[Start of section]

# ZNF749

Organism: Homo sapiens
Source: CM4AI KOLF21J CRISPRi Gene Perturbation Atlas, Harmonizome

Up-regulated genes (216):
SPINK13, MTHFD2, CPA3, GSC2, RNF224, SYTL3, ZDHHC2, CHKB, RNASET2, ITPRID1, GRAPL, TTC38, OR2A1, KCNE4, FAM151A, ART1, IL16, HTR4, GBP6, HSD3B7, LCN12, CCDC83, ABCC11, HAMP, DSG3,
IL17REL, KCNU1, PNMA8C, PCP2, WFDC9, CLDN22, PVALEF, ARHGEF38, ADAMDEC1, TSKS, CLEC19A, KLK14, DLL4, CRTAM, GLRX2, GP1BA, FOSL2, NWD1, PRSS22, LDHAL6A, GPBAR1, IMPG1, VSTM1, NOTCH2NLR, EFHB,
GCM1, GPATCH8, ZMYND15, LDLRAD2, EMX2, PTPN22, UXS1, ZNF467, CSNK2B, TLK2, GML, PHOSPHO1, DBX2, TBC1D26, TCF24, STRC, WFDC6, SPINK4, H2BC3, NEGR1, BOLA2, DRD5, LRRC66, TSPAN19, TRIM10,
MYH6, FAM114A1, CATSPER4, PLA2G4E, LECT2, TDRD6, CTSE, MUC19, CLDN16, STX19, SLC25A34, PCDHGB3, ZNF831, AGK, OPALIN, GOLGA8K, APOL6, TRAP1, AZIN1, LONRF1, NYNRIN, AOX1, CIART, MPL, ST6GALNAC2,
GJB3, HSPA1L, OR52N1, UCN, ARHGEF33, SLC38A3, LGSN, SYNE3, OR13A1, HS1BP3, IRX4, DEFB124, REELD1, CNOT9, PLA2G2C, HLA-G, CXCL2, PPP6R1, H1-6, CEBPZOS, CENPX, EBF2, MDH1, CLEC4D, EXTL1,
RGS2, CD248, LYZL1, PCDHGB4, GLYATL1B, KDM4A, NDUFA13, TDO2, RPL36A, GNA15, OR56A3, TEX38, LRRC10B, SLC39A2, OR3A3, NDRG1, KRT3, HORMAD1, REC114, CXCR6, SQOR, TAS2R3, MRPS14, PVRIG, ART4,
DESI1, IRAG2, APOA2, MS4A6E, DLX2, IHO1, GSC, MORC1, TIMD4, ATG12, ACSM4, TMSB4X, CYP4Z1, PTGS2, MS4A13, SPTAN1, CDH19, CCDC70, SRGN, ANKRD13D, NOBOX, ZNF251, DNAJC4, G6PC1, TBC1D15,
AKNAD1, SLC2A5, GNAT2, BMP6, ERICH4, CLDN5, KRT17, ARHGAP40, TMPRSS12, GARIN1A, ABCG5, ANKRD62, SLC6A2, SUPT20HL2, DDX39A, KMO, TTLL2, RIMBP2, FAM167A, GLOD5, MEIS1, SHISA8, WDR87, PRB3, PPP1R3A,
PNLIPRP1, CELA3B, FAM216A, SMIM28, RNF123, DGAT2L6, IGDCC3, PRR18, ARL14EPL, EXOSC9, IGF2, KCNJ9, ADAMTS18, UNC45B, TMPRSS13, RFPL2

[End of section]

Retype the entries above exactly as they appear.

## Solution to this exercise
# ZNF749

Organism: Homo sapiens
Source: CM4AI KOLF21J CRISPRi Gene Perturbation Atlas, Harmonizome

Up-regulated genes (216):
SPINK13, MTHFD2, CPA3, GSC2, RNF224, SYTL3, ZDHHC2, CHKB, RNASET2, ITPRID1, GRAPL, TTC38, OR2A1, KCNE4, FAM151A, ART1, IL16, HTR4, GBP6, HSD3B7, LCN12, CCDC83, ABCC11, HAMP, DSG3,
IL17REL, KCNU1, PNMA8C, PCP2, WFDC9, CLDN22, PVALEF, ARHGEF38, ADAMDEC1, TSKS, CLEC19A, KLK14, DLL4, CRTAM, GLRX2, GP1BA, FOSL2, NWD1, PRSS22, LDHAL6A, GPBAR1, IMPG1, VSTM1, NOTCH2NLR, EFHB,
GCM1, GPATCH8, ZMYND15, LDLRAD2, EMX2, PTPN22, UXS1, ZNF467, CSNK2B, TLK2, GML, PHOSPHO1, DBX2, TBC1D26, TCF24, STRC, WFDC6, SPINK4, H2BC3, NEGR1, BOLA2, DRD5, LRRC66, TSPAN19, TRIM10,
MYH6, FAM114A1, CATSPER4, PLA2G4E, LECT2, TDRD6, CTSE, MUC19, CLDN16, STX19, SLC25A34, PCDHGB3, ZNF831, AGK, OPALIN, GOLGA8K, APOL6, TRAP1, AZIN1, LONRF1, NYNRIN, AOX1, CIART, MPL, ST6GALNAC2,
GJB3, HSPA1L, OR52N1, UCN, ARHGEF33, SLC38A3, LGSN, SYNE3, OR13A1, HS1BP3, IRX4, DEFB124, REELD1, CNOT9, PLA2G2C, HLA-G, CXCL2, PPP6R1, H1-6, CEBPZOS, CENPX, EBF2, MDH1, CLEC4D, EXTL1,
RGS2, CD248, LYZL1, PCDHGB4, GLYATL1B, KDM4A, NDUFA13, TDO2, RPL36A, GNA15, OR56A3, TEX38, LRRC10B, SLC39A2, OR3A3, NDRG1, KRT3, HORMAD1, REC114, CXCR6, SQOR, TAS2R3, MRPS14, PVRIG, ART4,
DESI1, IRAG2, APOA2, MS4A6E, DLX2, IHO1, GSC, MORC1, TIMD4, ATG12, ACSM4, TMSB4X, CYP4Z1, PTGS2, MS4A13, SPTAN1, CDH19, CCDC70, SRGN, ANKRD13D, NOBOX, ZNF251, DNAJC4, G6PC1, TBC1D15,
AKNAD1, SLC2A5, GNAT2, BMP6, ERICH4, CLDN5, KRT17, ARHGAP40, TMPRSS12, GARIN1A, ABCG5, ANKRD62, SLC6A2, SUPT20HL2, DDX39A, KMO, TTLL2, RIMBP2, FAM167A, GLOD5, MEIS1, SHISA8, WDR87, PRB3, PPP1R3A,
PNLIPRP1, CELA3B, FAM216A, SMIM28, RNF123, DGAT2L6, IGDCC3, PRR18, ARL14EPL, EXOSC9, IGF2, KCNJ9, ADAMTS18, UNC45B, TMPRSS13, RFPL2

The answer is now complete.